## PROBLEM REQUIREMENTS
Below are some records. Return exactly the lines from the one with "3-phosphate [Rodriguez-Bolanos 2016]" to the one with "Inhibitors (-) in", and nothing else.

## MATERIAL FOR THIS TASK
Protein in Trypanosoma brucei brucei: studied in [Malabanan 2011a, Zhai 2013, Malabanan 2011b]; P04789 [Wierenga 2010, Krause 2016, Rodriguez-Bolanos 2016, Diaz-Mazariegos 2018, Guzman-Luna 2017]
Natural substrates and products in Trypanosoma brucei brucei: D-glyceraldehyde 3-phosphate <=> dihydroxyacetone phosphate [Zhai 2013, Malabanan 2011b]; dihydroxyacetone phosphate <=> D-glyceraldehyde 3-phosphate [Zhai 2013, Malabanan 2011b]
Substrates and products in Trypanosoma brucei brucei: D-glyceraldehyde 3-phosphate <=> dihydroxyacetone phosphate [Malabanan 2011a, Wierenga 2010]; glycolaldehyde -> ? [Zhai 2013]; D-glyceraldehyde 3-phosphate -> dihydroxyacetone 3-phosphate [Rodriguez-Bolanos 2016]
Activators (+) in Trypanosoma brucei brucei: phosphite [Malabanan 2011a, Zhai 2013, Malabanan 2011b]
Inhibitors (-) in Trypanosoma brucei brucei: bromohydroxyacetone phosphate (suicide inhibitor) [Wierenga 2010]; DL-glycidol phosphate (suicide inhibitor) [Wierenga 2010]; 2-Phosphoglycolate (competitive inhibition) [Zhai 2013]; arsenate (competitive inhibition) [Zhai 2013]; methylmethane thiosulfonate (inactivation by sulfhydroxylation) [Diaz-Mazariegos 2018]
Ki in Trypanosoma brucei brucei: 0.055 mM for 2-Phosphoglycolate (wild type enzyme, in 30 mM triethanolamine buffer at pH 7.5 and 25°C) [Zhai 2013]; 0.14 mM for 2-Phosphoglycolate (mutant enzyme L7RM, in 30 mM triethanolamine buffer at pH 7.5 and 25°C) [Zhai 2013]; 4.6 mM for arsenate (wild type enzyme, in 30 mM triethanolamine buffer at pH 7.5 and 25°C) [Zhai 2013]; 10 mM for arsenate (mutant enzyme L7RM, in 30 mM triethanolamine buffer at pH 7.5 and 25°C) [Zhai 2013]
KM in Trypanosoma brucei brucei: 0.25 mM for D-glyceraldehyde 3-phosphate (wild type enzyme, in 100 mM TEA (pH 7.5), at 25°C) [Malabanan 2011a]; 0.7 mM for dihydroxyacetone phosphate (wild type enzyme, in 100 mM TEA (pH 7.5), at 25°C) [Malabanan 2011a]; 0.091 mM for D-glyceraldehyde 3-phosphate (mutant enzyme L7RM, in 30 mM triethanolamine buffer at pH 7.5 and 25°C) [Zhai 2013]; 0.25 mM for D-glyceraldehyde 3-phosphate (wild type enzyme, in 30 mM triethanolamine buffer at pH 7.5 and 25°C) [Zhai 2013]; 0.49 mM for dihydroxyacetone phosphate (mutant enzyme L7RM, in 30 mM triethanolamine buffer at pH 7.5 and 25°C) [Zhai 2013]; 0.7 mM for dihydroxyacetone phosphate (wild type enzyme, in 30 mM triethanolamine buffer at pH 7.5 and 25°C) [Zhai 2013]; 0.077 mM for dihydroxyacetone phosphate (mutant enzyme L232A, at pH 7.5 (30 mM triethanolamine), 25°C) [Malabanan 2011b]; 0.14 mM for D-glyceraldehyde 3-phosphate (mutant enzyme L232A, at pH 7.5 (30 mM triethanolamine), 25°C) [Malabanan 2011b]; 0.25 mM for D-glyceraldehyde 3-phosphate (wild type enzyme, at pH 7.5 (30 mM triethanolamine), 25°C) [Malabanan 2011b]; 0.7 mM for dihydroxyacetone phosphate (wild type enzyme, at pH 7.5 (30 mM triethanolamine), 25°C) [Malabanan 2011b]; 0.44 mM for D-glyceraldehyde 3-phosphate (wild-type, 25°C, pH not specified in the publication) [Rodriguez-Bolanos 2016]
kcat in Trypanosoma brucei brucei: 300 s-1 for dihydroxyacetone phosphate (wild type enzyme, in 100 mM TEA (pH 7.5), at 25°C) [Malabanan 2011a]; 2100 s-1 for D-glyceraldehyde 3-phosphate (wild type enzyme, in 100 mM TEA (pH 7.5), at 25°C) [Malabanan 2011a]; 6.5 s-1 for dihydroxyacetone phosphate (mutant enzyme L7RM, in 30 mM triethanolamine buffer at pH 7.5 and 25°C) [Zhai 2013]; 24 s-1 for D-glyceraldehyde 3-phosphate (mutant enzyme L7RM, in 30 mM triethanolamine buffer at pH 7.5 and 25°C) [Zhai 2013]; 300 s-1 for dihydroxyacetone phosphate (wild type enzyme, in 30 mM triethanolamine buffer at pH 7.5 and 25°C) [Zhai 2013]; 2100 s-1 for D-glyceraldehyde 3-phosphate (wild type enzyme, in 30 mM triethanolamine buffer at pH 7.5 and 25°C) [Zhai 2013]; 4.7 s-1 for dihydroxyacetone phosphate (mutant enzyme L232A, at pH 7.5 (30 mM triethanolamine), 25°C) [Malabanan 2011b]; 220 s-1 for D-glyceraldehyde 3-phosphate (mutant enzyme L232A, at pH 7.5 (30 mM triethanolamine), 25°C) [Malabanan 2011b]; 300 s-1 for dihydroxyacetone phosphate (wild type enzyme, at pH 7.5 (30 mM triethanolamine), 25°C) [Malabanan 2011b]; 2100 s-1 for D-glyceraldehyde 3-phosphate (wild type enzyme, at pH 7.5 (30 mM triethanolamine), 25°C) [Malabanan 2011b]; 6000 s-1 for D-glyceraldehyde 3-phosphate (wild-type, 25°C, pH not specified in the publication) [Rodriguez-Bolanos 2016]
kcat/KM in Trypanosoma brucei brucei: 430 mM-1 s-1 for dihydroxyacetone phosphate (wild type enzyme, in 100 mM TEA (pH 7.5), at 25°C) [Malabanan 2011a]; 8400 mM-1 s-1 for D-glyceraldehyde 3-phosphate (wild type enzyme, in 100 mM TEA (pH 7.5), at 25°C) [Malabanan 2011a]; 13 mM-1 s-1 for dihydroxyacetone phosphate (mutant enzyme L7RM, in 30 mM triethanolamine buffer at pH 7.5 and 25°C) [Zhai 2013]; 260 mM-1 s-1 for D-glyceraldehyde 3-phosphate (mutant enzyme L7RM, in 30 mM triethanolamine buffer at pH 7.5 and 25°C) [Zhai 2013]; 430 mM-1 s-1 for dihydroxyacetone phosphate (wild type enzyme, in 30 mM triethanolamine buffer at pH 7.5 and 25°C) [Zhai 2013]; 8400 mM-1 s-1 for D-glyceraldehyde 3-phosphate (wild type enzyme, in 30 mM triethanolamine buffer at pH 7.5 and 25°C) [Zhai 2013]; 61 mM-1 s-1 for dihydroxyacetone phosphate (mutant enzyme L232A, at pH 7.5 (30 mM triethanolamine), 25°C) [Malabanan 2011b]; 430 mM-1 s-1 for dihydroxyacetone phosphate (wild type enzyme, at pH 7.5 (30 mM triethanolamine), 25°C) [Malabanan 2011b]; 1500 mM-1 s-1 for D-glyceraldehyde 3-phosphate (mutant enzyme L232A, at pH 7.5 (30 mM triethanolamine), 25°C) [Malabanan 2011b]; 8400 mM-1 s-1 for D-glyceraldehyde 3-phosphate (wild type enzyme, at pH 7.5 (30 mM triethanolamine), 25°C) [Malabanan 2011b]; 13600 mM-1 s-1 for D-glyceraldehyde 3-phosphate (wild-type, 25°C, pH not specified in the publication) [Rodriguez-Bolanos 2016]
Localisation in Trypanosoma brucei brucei: cytosol [Wierenga 2010]
Variants in Trypanosoma brucei brucei: the monomeric form of TIM does not catalyze any reactions of D-glyceraldehyde 3-phosphate at the enzyme active site, either in the absence or in the presence of phosphite dianion [Malabanan 2011a]; P168A (the mutation results in 50fold decrease in kcat/Km for deprotonation of glycolaldehyde catalyzed by free enzyme) [Zhai 2013]; L232A (the mutation in a 6fold decrease in kcat/Km for the reversible isomerization of D-glyceraldehyde 3-phosphate to give dihydroxyacetone phosphate) [Malabanan 2011b]; E23G/A70T/S96F/A178V (mutant facilitates better growth of a Escherichia coli L-arabinose isomerase knockout strain in medium supplemented with 40 mM L-arabinose. Mutant shows increased thermostability) [Krause 2016]; Q65L (mutant facilitates better growth of a Escherichia coli L-arabinose isomerase knockout strain in medium supplemented with 40 mM L-arabinose. Mutant shows increased thermostability) [Krause 2016]; construction of mutants for interconversion of the behavior of the enzymes from Trypanosoma brucei brucei and Trypanosoma cruzi. To make Trypanosoma cruzi TIM reactivate with a Trypanosoma brucei brucei TIM-like behaviour you need to mutate the following amino acids: 18, 19, 20, 22, 23 and 26, and R2: 43, 46, 48, 49, 53, 56 and 57. To make a Trypanosoma brucei brucei TIM reactivate with a Trypanosoma cruzi TIM-like behaviour you need to mutate amino acids 18, 23, 26, 32, 33 and 34, and 43, 46, 48, 49, 53, 56 and 57 [Rodriguez-Bolanos 2016]; F28L/A100L/A115Q (mutant constructed to mimick the methylmethane sulfonate inactivation pattern of the Trypanosoma cruzi enzyme. Protein is similarly susceptibel to methylmethane sulfonate as the Trypanosoma cruzi enzyme) [Diaz-Mazariegos 2018]; analysis of chimera between Trypanosoma cruzi and Trypanosoma brucei brucei enzymes. The (betaalpha)2 motif of Trypanosoma cruzi TIM inserted into Trypanosoma brucei brucei TIM increases the kinetic stability. The presence of the (betaalpha)2 motif of Trypanosoma brucei brucei TIM inserted into Trypanosoma cruzi TIM gives a chimerical protein difficult to purify in soluble form and with a significantly reduced kinetic stability [Guzman-Luna 2017]; S43P (mutation increases the free energy of the transition state by 17.7 kJ/mol) [Guzman-Luna 2017]
Subunits in Trypanosoma brucei brucei: dimer (X-ray crystallography, only the TIM dimer is fully active) [Wierenga 2010]
pH optimum in Trypanosoma brucei brucei: 8 (optimum is near pH 8.0) [Wierenga 2010]
Crystal structure in Trypanosoma brucei brucei: structures of wild-type and mutants Q65L and E23G/A70T/S96F/A178V. Mutation Q65L contributes to small structural rearrangements near Asn11 of loop 1, which correlate with different ligand-binding properties. Its Leu65 side chain is involved in van der Waals interactions with neighbouring hydrophobic side-chain moieties [Krause 2016]
Cloning in Trypanosoma brucei brucei: expressed in Escherichia coli BL21 pLys S cells [Malabanan 2011a, Zhai 2013]
Purification in Trypanosoma brucei brucei: ammonium sulfate precipitation and CM-Sepharose column chromatography [Malabanan 2011a]; CM Sepharose column chromatography [Zhai 2013]
Application in Trypanosoma brucei brucei: analysis (systematic mutagenesis method to find critical residues for certain physico-chemical properties of a protein. The method is a shorter alternative to random mutagenesis, saturation mutagenesis or directed evolution to find multiple amino acids critical for certain properties of proteins) [Rodriguez-Bolanos 2016]
Names used in Trypanosoma brucei brucei: TIM [Malabanan 2011a, Wierenga 2010, Zhai 2013, Malabanan 2011b]; Triosephosphate isomerase [Malabanan 2011a, Wierenga 2010, Zhai 2013, Malabanan 2011b]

## ANSWER SECTION
Substrates and products in Trypanosoma brucei brucei: D-glyceraldehyde 3-phosphate <=> dihydroxyacetone phosphate [Malabanan 2011a, Wierenga 2010]; glycolaldehyde -> ? [Zhai 2013]; D-glyceraldehyde 3-phosphate -> dihydroxyacetone 3-phosphate [Rodriguez-Bolanos 2016]
Activators (+) in Trypanosoma brucei brucei: phosphite [Malabanan 2011a, Zhai 2013, Malabanan 2011b]
Inhibitors (-) in Trypanosoma brucei brucei: bromohydroxyacetone phosphate (suicide inhibitor) [Wierenga 2010]; DL-glycidol phosphate (suicide inhibitor) [Wierenga 2010]; 2-Phosphoglycolate (competitive inhibition) [Zhai 2013]; arsenate (competitive inhibition) [Zhai 2013]; methylmethane thiosulfonate (inactivation by sulfhydroxylation) [Diaz-Mazariegos 2018]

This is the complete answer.